Es claro que cada día debemos andar bajo la cobertura de nuestro Señor, pidiendo constantemente nuevas fuerzas para seguir adelante en el camino de Cristo Jesús. La vida cristiana no es un camino sin dificultades, sino una carrera de resistencia donde necesitamos del poder del Espíritu Santo para perseverar. No basta con haber creído en un momento de nuestra vida, debemos seguir firmes hasta el fin, buscando a diario la fortaleza que solo proviene de Dios.
Siempre tendremos luchas, porque el diablo no descansa en sus intentos por apartarnos del Señor.
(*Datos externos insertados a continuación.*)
- ATP [cytosol] + H2O [cytosol] + Putrescine [extracellular space] -> ADP [cytosol] + H+ [cytosol] + phosphate [cytosol] + Putrescine [cytosol]. Putrescine-ABC transport (EC 3.6.3.31), encoded by ERR2221186.contigs.RAST.CDS.2499 and unknown gene and ERR2221186.contigs.RAST.CDS.2498 and unknown genes and ERR2221186.contigs.RAST.CDS.2500 and unknown gene.
- ATP [cytosol] + H2O [cytosol] + Raffinose [extracellular space] -> ADP [cytosol] + H+ [cytosol] + phosphate [cytosol] + Raffinose [cytosol]. raffinose transport via ABC system (import), no gene assigned.
- H+ [extracellular space] + Riboflavin [extracellular space] <-> H+ [cytosol] + Riboflavin [cytosol]. riboflavin transport in via proton symport reversible, encoded by ERR2221186.contigs.RAST.CDS.1656.
- Phosphoenolpyruvate [cytosol] + Salicin [extracellular space] -> Pyruvate [cytosol] + Salicin 6-phosphate [cytosol]. salicin transport via PEP:Pyr PTS, encoded by unknown gene and (ERR2221186.contigs.RAST.CDS.1272 or ERR2221186.contigs.RAST.CDS.1655) and unknown genes.
- Phosphoenolpyruvate [cytosol] + D-glucitol [extracellular space] -> Pyruvate [cytosol] + D-Sorbitol 6-phosphate [cytosol]. D sorbitol transport via PEPPyr PTS, encoded by unknown genes and (ERR2221186.contigs.RAST.CDS.1655 or ERR2221186.contigs.RAST.CDS.1272).
- H+ [extracellular space] + D-glucitol [extracellular space] <-> H+ [cytosol] + D-glucitol [cytosol]. D sorbitol transport in via proton symport, no gene assigned.
- ATP [cytosol] + H2O [cytosol] + Siroheme [extracellular space] -> ADP [cytosol] + H+ [cytosol] + phosphate [cytosol] + Siroheme [cytosol]. Siroheme transport via ABC system, no gene assigned.
- H+ [extracellular space] + sulfate [extracellular space] <-> H+ [cytosol] + sulfate [cytosol]. sulfate transport in via proton symport, encoded by ERR2221186.contigs.RAST.CDS.388 or ERR2221186.contigs.RAST.CDS.1126.
- ATP [cytosol] + H2O [cytosol] + Spermidine [extracellular space] -> ADP [cytosol] + H+ [cytosol] + phosphate [cytosol] + Spermidine [cytosol]. spermidine transport via ABC system (EC 3.6.3.31), encoded by unknown gene and ERR2221186.contigs.RAST.CDS.2500 and unknown gene and ERR2221186.contigs.RAST.CDS.2499 and ERR2221186.contigs.RAST.CDS.2498 and unknown genes.
- H+ [extracellular space] + Succinate [extracellular space] <-> H+ [cytosol] + Succinate [cytosol]. succinate transport via proton symport, no gene assigned.
- Phosphoenolpyruvate [cytosol] + Sucrose [extracellular space] -> Pyruvate [cytosol] + Sucrose 6-phosphate [cytosol]. sucrose transport via PEP:Pyr PTS (EC 2.7.1.69), encoded by (ERR2221186.contigs.RAST.CDS.791 or ERR2221186.contigs.RAST.CDS.20) and (ERR2221186.contigs.RAST.CDS.1655 or ERR2221186.contigs.RAST.CDS.1272) and (ERR2221186.contigs.RAST.CDS.20 or ERR2221186.contigs.RAST.CDS.791) and unknown gene.
- Phosphoenolpyruvate [cytosol] + Trehalose [extracellular space] -> Pyruvate [cytosol] + alpha,alpha-Trehalose 6-phosphate [cytosol]. trehalose transport via PEP:Pyr PTS (EC 2.7.1.69), encoded by unknown genes and (ERR2221186.contigs.RAST.CDS.1272 or ERR2221186.contigs.RAST.CDS.1655).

Él buscará que fallemos, que nos desviemos, que volvamos a los viejos caminos de pecado. Sus artimañas siempre estarán presentes, pero nosotros debemos recordar que ya hemos sido libertados por Cristo y que nuestra identidad ahora es diferente: somos hijos de Dios y siervos de justicia. Por eso, la exhortación bíblica es clara: «Sed santos, porque yo soy santo». La santidad debe ser nuestra meta de cada día.
Cuidémonos, entonces, de toda contaminación. El pecado se disfraza muchas veces de cosas pequeñas o insignificantes, pero la Palabra nos recuerda que «la paga del pecado es muerte». No podemos, después de haber sido libres, regresar a los viejos caminos que antes recorríamos. Eso sería como volver a la esclavitud después de haber sido rescatados. Ahora somos luz en el Señor, y como hijos de la luz debemos andar en esa luz, mostrando obras dignas de nuestro llamado.
Pero, ¿cuál es la recompensa del pecado? El versículo 23 nos da la respuesta contundente: «La paga del pecado es muerte». No hay vuelta atrás: el camino del pecado siempre conduce a la separación eterna de Dios. En contraste, el regalo maravilloso del Señor es la vida eterna en Cristo Jesús. Esa dádiva no se gana, no se compra, sino que se recibe por gracia mediante la fe. Es un don inmerecido que Dios ofrece a todo aquel que cree en su Hijo.
Así que, hermanos, sigamos adelante. Resistamos al enemigo con la armadura de Dios, venzamos cada obstáculo con la fe y enfrentemos cada prueba con esperanza. No volvamos al pasado del que fuimos rescatados, sino vivamos una vida santa, como el Señor nos exige. Recordemos que nuestra recompensa es gloriosa: la vida eterna en Cristo Jesús, nuestro Señor. Que cada día podamos decir con firmeza: “Ya no vivo yo, mas vive Cristo en mí”, y que nuestra vida sea un reflejo del poder transformador del evangelio.